Wednesday, September 1, 2010

Herons in the Mist

Fog isn't something we get a lot of around here, so I enjoyed Oregon's coastal mists. This heron hunted the tide pools, barely visible. The telephoto got him, though.

Loving my new camera.

I remember one of the first times I saw those kinds of maritime fogs, in Davis, California at a conference.

Somehow I'd ended up on the board of our local new chapter of the Association for Women in Science (AWIS). A grant had been obtained and the group planned to send two members to a leadership conference sponsored by the national organization. However, so far only one person had stepped up to go. Hell, I said, I'll go.

For some reason this is a very hazy memory for me. I was heavy in grad school, I know. After my Great Mistake but before David, which makes it sometime between spring of '89 and winter of '91. I think it was a hard time for me. I grieved for my lost college family - never again have I been privileged to be around so many truly amazing people. I lived alone. My love life was going poorly; I pretty much hated everything about grad school (which is designed to break your spirit, anyway), especially my manic/depressive Hungarian major advisor, though I couldn't face any of that. I was in my early 20s, and most women agree it's the worst age for us.

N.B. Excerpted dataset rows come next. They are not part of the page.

Path2Models BMID000000142058: Porphyrin and chlorophyll metabolism
Organism: Sulfolobus islandicus (strain HVE10/4)
33 reactions and 24 genes.
The model assigns no subsystems; reactions are grouped by the KEGG pathway of their KEGG reaction. Arrows are two-way because the pipeline did not curate directions.

1. Bilirubin beta-diglucuronide glucuronosohydrolase, EC 1.-.-.-, 3.2.1.31
   bis(beta-glucosyluronate)bilirubin + 2 H2O + 3 AH2 <=> 2 D-glucopyranuronate + 3 an oxidized electron acceptor + D-Urobilinogen  (intracellular)
   Genes: SIH_RS11805
   KEGG R04979

2. protoheme IX farnesyltransferase, EC 2.5.1.-
   H2O + heme b + Farnesyl diphosphate <=> diphosphate(3-) + ferroheme o  (intracellular)
   Genes: cyoE
   KEGG R07411

3. L-glutamate:tRNA(Glu) ligase (AMP-forming), EC 6.1.1.17, 6.1.1.24
   ATP + L-glutamate + tRNA(Glu) <=> diphosphate(3-) + AMP + L-glutamyl-tRNA(Glu)  (intracellular)
   Genes: SIH_RS10390
   KEGG R05578

4. L-glutamate-semialdehyde: NADP+ oxidoreductase(L-glutamyl-tRNA(Glu)-forming), EC 1.2.1.70
   H(+) + NADPH + L-glutamyl-tRNA(Glu) <=> (S)-4-amino-5-oxopentanoic acid zwitterion + NADP(+) + tRNA(Glu)  (intracellular)
   Genes: SIH_RS09990
   KEGG R04109

5. (S)-4-Amino-5-oxopentanoate 4,5-aminomutase, EC 5.4.3.8
   5-aminolevulinate <=> (S)-4-amino-5-oxopentanoic acid zwitterion  (intracellular)
   Genes: hemL
   KEGG R02272

6. porphobilinogen:(4-[2-carboxyethyl]-3-[carboxymethyl]pyrrol-2-yl)methyltransferase (hydrolysing), EC 2.5.1.61, 4.2.1.24, 4.3.1.8
   H2O + 4 porphobilinogen(1-) <=> 4 NH4(+) + preuroporphyrinogen(8-)  (intracellular)
   Genes: hemC
   KEGG R00084

7. Hydroxymethylbilane hydro-lyase(cyclizing), EC 4.2.1.75
   H2O + uroporphyrinogen III(8-) <=> preuroporphyrinogen(8-)  (intracellular)
   Genes: SIH_RS09970
   KEGG R03165

8. 5-aminolevulinate hydro-lyase (adding 5-aminolevulinate and cyclizing; porphobilinogen-forming), EC 4.2.1.24
   H(+) + 2 H2O + porphobilinogen(1-) <=> 2 5-aminolevulinate  (intracellular)
   Genes: hemB
   KEGG R00036

9. S-Adenosyl-L-methionine:uroporphyrin-III C-methyltransferase, EC 4.99.1.4
   H(+) + 2 H(+) + siroheme <=> Fe(2+) + sirohydrochlorin  (intracellular)
   Genes: SIH_RS09995
   KEGG R02864

10. S-Adenosyl-L-methionine:uroporphyrin-III C-methyltransferase, EC 1.3.1.76, 2.1.1.107
   H(+) + NADH(2-) + sirohydrochlorin <=> NAD(+) + dihydrosirohydrochlorin  (intracellular)
   Genes: SIH_RS09995
   KEGG R03947

11. S-adenosyl-L-methionine:uroporphyrin-III C-methyltransferase, EC 2.1.1.107
   H(+) + 2 S-adenosyl-L-homocysteine + dihydrosirohydrochlorin <=> 2 S-adenosyl-L-methionine + uroporphyrinogen III(8-)  (intracellular)
   Genes: cobA or cobA
   KEGG R03194

12. S-adenosyl-L-methionine:cobalt-factor-II C20-methyltransferase, EC 2.1.1.151
   H(+) + S-adenosyl-L-homocysteine + cobalt-factor III <=> S-adenosyl-L-methionine + cobalt-sirohydrochlorin  (intracellular)
   Genes: SIH_RS00535
   KEGG R05808

13. R05809, EC 2.1.1.131
   S-adenosyl-L-homocysteine + cobalt-precorrin 4 <=> S-adenosyl-L-methionine + cobalt-precorrin 3  (intracellular)
   Genes: SIH_RS00550
   KEGG R05809

14. cobalt-precorrin-4 methyltransferase, EC 2.1.1.133
   H(+) + S-adenosyl-L-homocysteine + cobalt-precorrin 5 <=> S-adenosyl-L-methionine + cobalt-precorrin 4  (intracellular)
   Genes: cobM
   KEGG R05810

15. R07774, EC 2.1.1.-
   CO(2) + S-adenosyl-L-homocysteine + cobalt-precorrin-7 <=> S-adenosyl-L-methionine + cobalt-dihydro-precorrin 6  (intracellular)
   Genes: SIH_RS00520
   KEGG R07774

16. S-adenosyl-L-methionine:precorrin-7 C15-methyltransferase (C-12-decarboxylating), EC 2.1.1.196
   H(+) + S-adenosyl-L-homocysteine + cobalt-precorrin-8X <=> S-adenosyl-L-methionine + cobalt-precorrin-7  (intracellular)
   Genes: cbiT
   KEGG R07775

17. S-adenosyl-L-methionine:precorrin-4 C20-methyltransferase, EC 2.1.1.130
   H(+) + precorrin-3A(7-) + S-adenosyl-L-homocysteine <=> S-adenosyl-L-methionine + dihydrosirohydrochlorin  (intracellular)
   Genes: SIH_RS00535
   KEGG R03948

18. S-adenosyl-L-methionine:precorrin-3B C17-methyltransferase, EC 2.1.1.131
   2 H(+) + precorrin-4(8-) + S-adenosyl-L-homocysteine <=> precorrin-3B(7-) + S-adenosyl-L-methionine  (intracellular)
   Genes: SIH_RS00550
   KEGG R05180

19. S-adenosyl-L-methionine:precorrin-4 C11 methyltransferase, EC 2.1.1.133
   H(+) + precorrin-5(8-) + S-adenosyl-L-homocysteine <=> precorrin-4(8-) + S-adenosyl-L-methionine  (intracellular)
   Genes: cobM
   KEGG R05181

20. S-adenosyl-L-methionine:cobalt-precorrin-5B (C1)-methyltransferase, EC 2.1.1.195
   2 H(+) + S-adenosyl-L-homocysteine + cobalt-precorrin-6A <=> S-adenosyl-L-methionine + Cobalt-precorrin 5B  (intracellular)
   Genes: cbiD
   KEGG R07773

21. cobalt-precorrin 5A acylhydrolase, EC 3.7.1.12
   H(+) + acetaldehyde + Cobalt-precorrin 5B <=> 2 H(+) + H2O + cobalt-precorrin 5  (intracellular)
   Genes: cbiG
   KEGG R07772

22. sirohydrochlorin cobalt-lyase, EC 4.99.1.3
   H(+) + cobalt-sirohydrochlorin <=> Co(2+) + sirohydrochlorin  (intracellular)
   Genes: SIH_RS08790
   KEGG R05807

23. Precorrin 8X 11,12-methylmutase, EC 5.4.1.2
   H(+) + precorrin-8X(7-) <=> hydrogenobyrinate  (intracellular)
   Genes: SIH_RS00555
   KEGG R05177

24. R05224, EC 6.3.5.9
   2 H2O + 2 ATP + 2 L-glutamine zwitterion + hydrogenobyrinate <=> 2 H(+) + 2 ADP + 2 L-glutamate + 2 phosphate + hydrogenobyrinate a,c-diamide  (intracellular)
   Genes: SIH_RS08815
   KEGG R05224

25. cobyrinate:L-glutamine amido-ligase (ADP-forming), EC 6.3.5.11
   2 H(+) + 2 ADP + 2 L-glutamate + 2 phosphate + cob(II)yrinic acid a,c diamide(4-) <=> cob(II)yrinate(6-) + 2 H2O + 2 ATP + 2 L-glutamine zwitterion  (intracellular)
   Genes: SIH_RS08815
   KEGG R05815

26. R05814, EC 5.4.1.2
   cob(II)yrinate(6-) <=> cobalt-precorrin-8X  (intracellular)
   Genes: SIH_RS00555
   KEGG R05814

27. R05225, EC 6.3.5.10
   4 H(+) + 4 ADP + adenosylcobyrate + 4 L-glutamate + 4 phosphate <=> adenosylcob(III)yrinate a,c-diamide + 4 H2O + 4 ATP + 4 L-glutamine zwitterion  (intracellular)
   Genes: SIH_RS10905
   KEGG R05225

28. ATP:cob(I)yrinic acid-a,c-diamide Cobeta-adenosyltransferase, EC 2.5.1.17
   H(+) + ATP + Cob(I)yrinate a,c diamide <=> adenosylcob(III)yrinate a,c-diamide + triphosphate(4-)  (intracellular)
   Genes: SIH_RS08975
   KEGG R05220

29. ATP:cobinamide Cobeta-adenosyltransferase, EC 2.5.1.17
   H(+) + cob(I)inamide + ATP <=> triphosphate(4-) + adenosylcobinamide  (intracellular)
   Genes: SIH_RS08975
   KEGG R07268

30. adenosylcobyric acid:(R)-1-aminopropan-2-ol ligase (ADP-forming), EC 6.3.1.10
   H(+) + adenosylcobinamide + ADP + phosphate <=> (2R)-2-hydroxypropylammonium + ATP + adenosylcobyrate  (intracellular)
   Genes: SIH_RS10895
   KEGG R07302

31. adenosylcobyric acid:(R)-1-aminopropan-2-yl phosphate ligase, EC 6.3.1.10
   H(+) + ADP + adenosylcobinamide phosphate(1-) + phosphate <=> (R)-1-ammoniopropan-2-yl phosphate(1-) + ATP + adenosylcobyrate  (intracellular)
   Genes: SIH_RS10895
   KEGG R06529

32. adenosylcobinamide amidohydrolase, EC 3.5.1.90
   H2O + adenosylcobinamide <=> (2R)-2-hydroxypropylammonium + adenosylcobyrate  (intracellular)
   Genes: SIH_RS10895
   KEGG R05226

33. R05223, EC 2.7.8.26
   H(+) + GMP(3-) + adenosylcobalamin <=> adenosylcobinamide-GDP + alpha-ribazole  (intracellular)
   Genes: cobS
   KEGG R05223

Genes: SIH_RS11805, cyoE, SIH_RS09970, cobA, hemC, hemB, hemL, SIH_RS09990, SIH_RS10390, SIH_RS09995, SIH_RS08790, SIH_RS00535, SIH_RS00550, cobM, SIH_RS00520, cbiT, SIH_RS00555, SIH_RS08815, SIH_RS08975, SIH_RS10905, cobS, SIH_RS10895, cbiG, cbiD
Water-water cycle in an organism or community that the file does not name (part 14 of 35)
Subsystem of Model Exported from COBRA Toolbox (emilpaulitz/PCM), a genome-scale metabolic model of an organism or community that the file does not name. It holds 859 reactions and 61 genes.

reaction | equation | compartment | EC | gene rule | PMID
photosystem II | 2 H2O, water [chloroplast] + 4 H+, proton [chloroplast] + 4 Photon [chloroplast] + 2 Plastoquinone-9 [chloroplast] + 0.00585607 prot_G00178 [chloroplast] + 0.00847227 prot_G00239 [chloroplast] + 0.0043989 prot_G00309 [chloroplast] + 0.00851752 prot_G00338 [chloroplast] + 0.00354605 prot_G00453 [chloroplast] + 0.00411388 prot_G00557 [chloroplast] + 0.00334461 prot_G00950 [chloroplast] + 0.00721216 prot_G01160 [chloroplast] + 0.0106338 prot_G01351 [chloroplast] + 0.0230915 prot_G01582 [chloroplast] + 0.0118793 prot_G01639 [chloroplast] + 0.0170967 prot_G01663 [chloroplast] + 0.0033811 prot_G01680 [chloroplast] + 0.0144323 prot_P56761 [chloroplast] + 0.00342562 prot_P56779 [chloroplast] + 0.00150243 prot_P56781 [chloroplast] + 0.0025454 prot_P56782 [chloroplast] + 0.00239724 prot_P56790 [chloroplast] + 0.00163125 prot_P60129 [chloroplast] + 0.00139477 prot_P61839 [chloroplast] + 0.00161446 prot_P62095 [chloroplast] + 0.00152104 prot_P62100 [chloroplast] + 0.00138054 prot_P62109 [chloroplast] + 0.00172321 prot_P62113 [chloroplast] → O2, oxygen [chloroplast] + 4 H+, proton [thylakoidLumen] + 2 Plastoquinol-9 [chloroplast] | several | 1.10.3.9 | ATZin9_CG10440 and ATZin9_CG10550 and ATZin9_CG10860 and ATZin9_CG11200 and AtCg00070 and AtCg00080 and AtCg00220 and AtCg00270 and AtCg00300 and AtCg00550 and AtCg00560 and AtCg00570 and AtCg00580 and AtCg00690 and AtCg00700 and ATZin9_1G15510 and ATZin9_1G42340 and ATZin9_1G59980 and ATZin9_1G70640 and ATZin9_2G15290 and ATZin9_2G30920 and ATZin9_3G30300 and ATZin9_4G28790 and ATZin9_5G64690 | -
photosystem II | 2 H2O, water [chloroplast] + 4 H+, proton [chloroplast] + 4 Photon [chloroplast] + 2 Plastoquinone-9 [chloroplast] + 0.00585607 prot_G00178 [chloroplast] + 0.00847227 prot_G00239 [chloroplast] + 0.0043989 prot_G00309 [chloroplast] + 0.00851752 prot_G00338 [chloroplast] + 0.00354605 prot_G00453 [chloroplast] + 0.00411388 prot_G00557 [chloroplast] + 0.00334461 prot_G00950 [chloroplast] + 0.00747528 prot_G00967 [chloroplast] + 0.0106338 prot_G01351 [chloroplast] + 0.0230915 prot_G01582 [chloroplast] + 0.0118793 prot_G01598 [chloroplast] + 0.0033811 prot_G01668 [chloroplast] + 0.0170967 prot_G01684 [chloroplast] + 0.0144323 prot_P56761 [chloroplast] + 0.00342562 prot_P56779 [chloroplast] + 0.00150243 prot_P56781 [chloroplast] + 0.0025454 prot_P56782 [chloroplast] + 0.00239724 prot_P56790 [chloroplast] + 0.00163125 prot_P60129 [chloroplast] + 0.00139477 prot_P61839 [chloroplast] + 0.00161446 prot_P62095 [chloroplast] + 0.00152104 prot_P62100 [chloroplast] + 0.00138054 prot_P62109 [chloroplast] + 0.00172321 prot_P62113 [chloroplast] → O2, oxygen [chloroplast] + 4 H+, proton [thylakoidLumen] + 2 Plastoquinol-9 [chloroplast] | several | 1.10.3.9 | ATZin9_CG10140 and ATZin9_CG10330 and ATZin9_CG10440 and ATZin9_CG10790 and AtCg00070 and AtCg00080 and AtCg00220 and AtCg00270 and AtCg00300 and AtCg00550 and AtCg00560 and AtCg00570 and AtCg00580 and AtCg00690 and AtCg00700 and ATZin9_1G15510 and ATZin9_1G42340 and ATZin9_1G59980 and ATZin9_1G70640 and ATZin9_2G15290 and ATZin9_2G30920 and ATZin9_3G30300 and ATZin9_4G14790 and ATZin9_5G64690 | -
photosystem II | 2 H2O, water [chloroplast] + 4 H+, proton [chloroplast] + 4 Photon [chloroplast] + 2 Plastoquinone-9 [chloroplast] + 0.00585607 prot_G00178 [chloroplast] + 0.00847227 prot_G00239 [chloroplast] + 0.0043989 prot_G00309 [chloroplast] + 0.00851752 prot_G00338 [chloroplast] + 0.00354605 prot_G00453 [chloroplast] + 0.00411388 prot_G00557 [chloroplast] + 0.00334461 prot_G00950 [chloroplast] + 0.00747528 prot_G00967 [chloroplast] + 0.0106338 prot_G01351 [chloroplast] + 0.0230915 prot_G01582 [chloroplast] + 0.0118793 prot_G01598 [chloroplast] + 0.0033811 prot_G01624 [chloroplast] + 0.0170967 prot_G01689 [chloroplast] + 0.0144323 prot_P56761 [chloroplast] + 0.00342562 prot_P56779 [chloroplast] + 0.00150243 prot_P56781 [chloroplast] + 0.0025454 prot_P56782 [chloroplast] + 0.00239724 prot_P56790 [chloroplast] + 0.00163125 prot_P60129 [chloroplast] + 0.00139477 prot_P61839 [chloroplast] + 0.00161446 prot_P62095 [chloroplast] + 0.00152104 prot_P62100 [chloroplast] + 0.00138054 prot_P62109 [chloroplast] + 0.00172321 prot_P62113 [chloroplast] → O2, oxygen [chloroplast] + 4 H+, proton [thylakoidLumen] + 2 Plastoquinol-9 [chloroplast] | several | 1.10.3.9 | ATZin9_CG10140 and ATZin9_CG10320 and ATZin9_CG10440 and ATZin9_CG10800 and AtCg00070 and AtCg00080 and AtCg00220 and AtCg00270 and AtCg00300 and AtCg00550 and AtCg00560 and AtCg00570 and AtCg00580 and AtCg00690 and AtCg00700 and ATZin9_1G15510 and ATZin9_1G42340 and ATZin9_1G59980 and ATZin9_1G70640 and ATZin9_2G15290 and ATZin9_2G30920 and ATZin9_3G30300 and ATZin9_4G14790 and ATZin9_5G64690 | -
photosystem II | 2 H2O, water [chloroplast] + 4 H+, proton [chloroplast] + 4 Photon [chloroplast] + 2 Plastoquinone-9 [chloroplast] + 0.00585607 prot_G00178 [chloroplast] + 0.00847227 prot_G00239 [chloroplast] + 0.0043989 prot_G00309 [chloroplast] + 0.00851752 prot_G00338 [chloroplast] + 0.00354605 prot_G00453 [chloroplast] + 0.00411388 prot_G00557 [chloroplast] + 0.00334461 prot_G00950 [chloroplast] + 0.00747528 prot_G00967 [chloroplast] + 0.0106338 prot_G01351 [chloroplast] + 0.0118793 prot_G01598 [chloroplast] + 0.0033811 prot_G01680 [chloroplast] + 0.0170967 prot_G01684 [chloroplast] + 0.0254697 prot_G01688 [chloroplast] + 0.0144323 prot_P56761 [chloroplast] + 0.00342562 prot_P56779 [chloroplast] + 0.00150243 prot_P56781 [chloroplast] + 0.0025454 prot_P56782 [chloroplast] + 0.00239724 prot_P56790 [chloroplast] + 0.00163125 prot_P60129 [chloroplast] + 0.00139477 prot_P61839 [chloroplast] + 0.00161446 prot_P62095 [chloroplast] + 0.00152104 prot_P62100 [chloroplast] + 0.00138054 prot_P62109 [chloroplast] + 0.00172321 prot_P62113 [chloroplast] → O2, oxygen [chloroplast] + 4 H+, proton [thylakoidLumen] + 2 Plastoquinol-9 [chloroplast] | several | 1.10.3.9 | ATZin9_CG10140 and ATZin9_CG10200 and ATZin9_CG10550 and ATZin9_CG10790 and AtCg00070 and AtCg00080 and AtCg00220 and AtCg00270 and AtCg00300 and AtCg00550 and AtCg00560 and AtCg00570 and AtCg00580 and AtCg00690 and AtCg00700 and ATZin9_1G15510 and ATZin9_1G42340 and ATZin9_1G59980 and ATZin9_1G70640 and ATZin9_2G15290 and ATZin9_2G30920 and ATZin9_3G30300 and ATZin9_4G14790 and ATZin9_5G64690 | -
photosystem II | 2 H2O, water [chloroplast] + 4 H+, proton [chloroplast] + 4 Photon [chloroplast] + 2 Plastoquinone-9 [chloroplast] + 0.00585607 prot_G00178 [chloroplast] + 0.00847227 prot_G00239 [chloroplast] + 0.0043989 prot_G00309 [chloroplast] + 0.00851752 prot_G00338 [chloroplast] + 0.00354605 prot_G00453 [chloroplast] + 0.00411388 prot_G00557 [chloroplast] + 0.00334461 prot_G00950 [chloroplast] + 0.00747528 prot_G00967 [chloroplast] + 0.0106338 prot_G01351 [chloroplast] + 0.0170967 prot_G01575 [chloroplast] + 0.0118793 prot_G01598 [chloroplast] + 0.0033811 prot_G01624 [chloroplast] + 0.0254697 prot_G01688 [chloroplast] + 0.0144323 prot_P56761 [chloroplast] + 0.00342562 prot_P56779 [chloroplast] + 0.00150243 prot_P56781 [chloroplast] + 0.0025454 prot_P56782 [chloroplast] + 0.00239724 prot_P56790 [chloroplast] + 0.00163125 prot_P60129 [chloroplast] + 0.00139477 prot_P61839 [chloroplast] + 0.00161446 prot_P62095 [chloroplast] + 0.00152104 prot_P62100 [chloroplast] + 0.00138054 prot_P62109 [chloroplast] + 0.00172321 prot_P62113 [chloroplast] → O2, oxygen [chloroplast] + 4 H+, proton [thylakoidLumen] + 2 Plastoquinol-9 [chloroplast] | several | 1.10.3.9 | ATZin9_CG10140 and ATZin9_CG10200 and ATZin9_CG10540 and ATZin9_CG10800 and AtCg00070 and AtCg00080 and AtCg00220 and AtCg00270 and AtCg00300 and AtCg00550 and AtCg00560 and AtCg00570 and AtCg00580 and AtCg00690 and AtCg00700 and ATZin9_1G15510 and ATZin9_1G42340 and ATZin9_1G59980 and ATZin9_1G70640 and ATZin9_2G15290 and ATZin9_2G30920 and ATZin9_3G30300 and ATZin9_4G14790 and ATZin9_5G64690 | -
photosystem II | 2 H2O, water [chloroplast] + 4 H+, proton [chloroplast] + 4 Photon [chloroplast] + 2 Plastoquinone-9 [chloroplast] + 0.00585607 prot_G00178 [chloroplast] + 0.00847227 prot_G00239 [chloroplast] + 0.0043989 prot_G00309 [chloroplast] + 0.00851752 prot_G00338 [chloroplast] + 0.00354605 prot_G00453 [chloroplast] + 0.00411388 prot_G00557 [chloroplast] + 0.00334461 prot_G00950 [chloroplast] + 0.00747528 prot_G00967 [chloroplast] + 0.0106338 prot_G01351 [chloroplast] + 0.0170967 prot_G01575 [chloroplast] + 0.0230915 prot_G01582 [chloroplast] + 0.0118793 prot_G01598 [chloroplast] + 0.0033811 prot_G01680 [chloroplast] + 0.0144323 prot_P56761 [chloroplast] + 0.00342562 prot_P56779 [chloroplast] + 0.00150243 prot_P56781 [chloroplast] + 0.0025454 prot_P56782 [chloroplast] + 0.00239724 prot_P56790 [chloroplast] + 0.00163125 prot_P60129 [chloroplast] + 0.00139477 prot_P61839 [chloroplast] + 0.00161446 prot_P62095 [chloroplast] + 0.00152104 prot_P62100 [chloroplast] + 0.00138054 prot_P62109 [chloroplast] + 0.00172321 prot_P62113 [chloroplast] → O2, oxygen [chloroplast] + 4 H+, proton [thylakoidLumen] + 2 Plastoquinol-9 [chloroplast] | several | 1.10.3.9 | ATZin9_CG10140 and ATZin9_CG10440 and ATZin9_CG10540 and ATZin9_CG10550 and AtCg00070 and AtCg00080 and AtCg00220 and AtCg00270 and AtCg00300 and AtCg00550 and AtCg00560 and AtCg00570 and AtCg00580 and AtCg00690 and AtCg00700 and ATZin9_1G15510 and ATZin9_1G42340 and ATZin9_1G59980 and ATZin9_1G70640 and ATZin9_2G15290 and ATZin9_2G30920 and ATZin9_3G30300 and ATZin9_4G14790 and ATZin9_5G64690 | -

I went to this conference with no particular goal, no strategy, except that someone offered to pay for me to go. Morning fogs burned off into bright days and all of these women scientists gave talks about their paths and what their careers had been like. Everyone was brilliantly encouraging in a way that made me feel like a blossom in the sun. No scathing frowns like those doled out daily by my crazy Hungarian advisor.

One woman gave a talk and she was a writer. I can't remember a damn thing about her - her name, face, what her career deal was. She might have gone from science career to writing? I do recall that her mother attended, which means her speaking was probably an honor and a big deal. At any rate, feeling inspired, thinking maybe this was what I really wanted to do: be a writer and write about science, not this horrible slog through the muck of research, I sat near this woman at lunch and said something along those lines.

And she was mean to me.

Mean enough that I started crying.

Oh, I tried not to show it, sucking up my shameful tears into my sandwich. But I remember the mother throwing me sympathetic looks while the writer-daughter went on about how hard is was to be a writer and all of the stupid, foolish people who thought they could just waltz into it.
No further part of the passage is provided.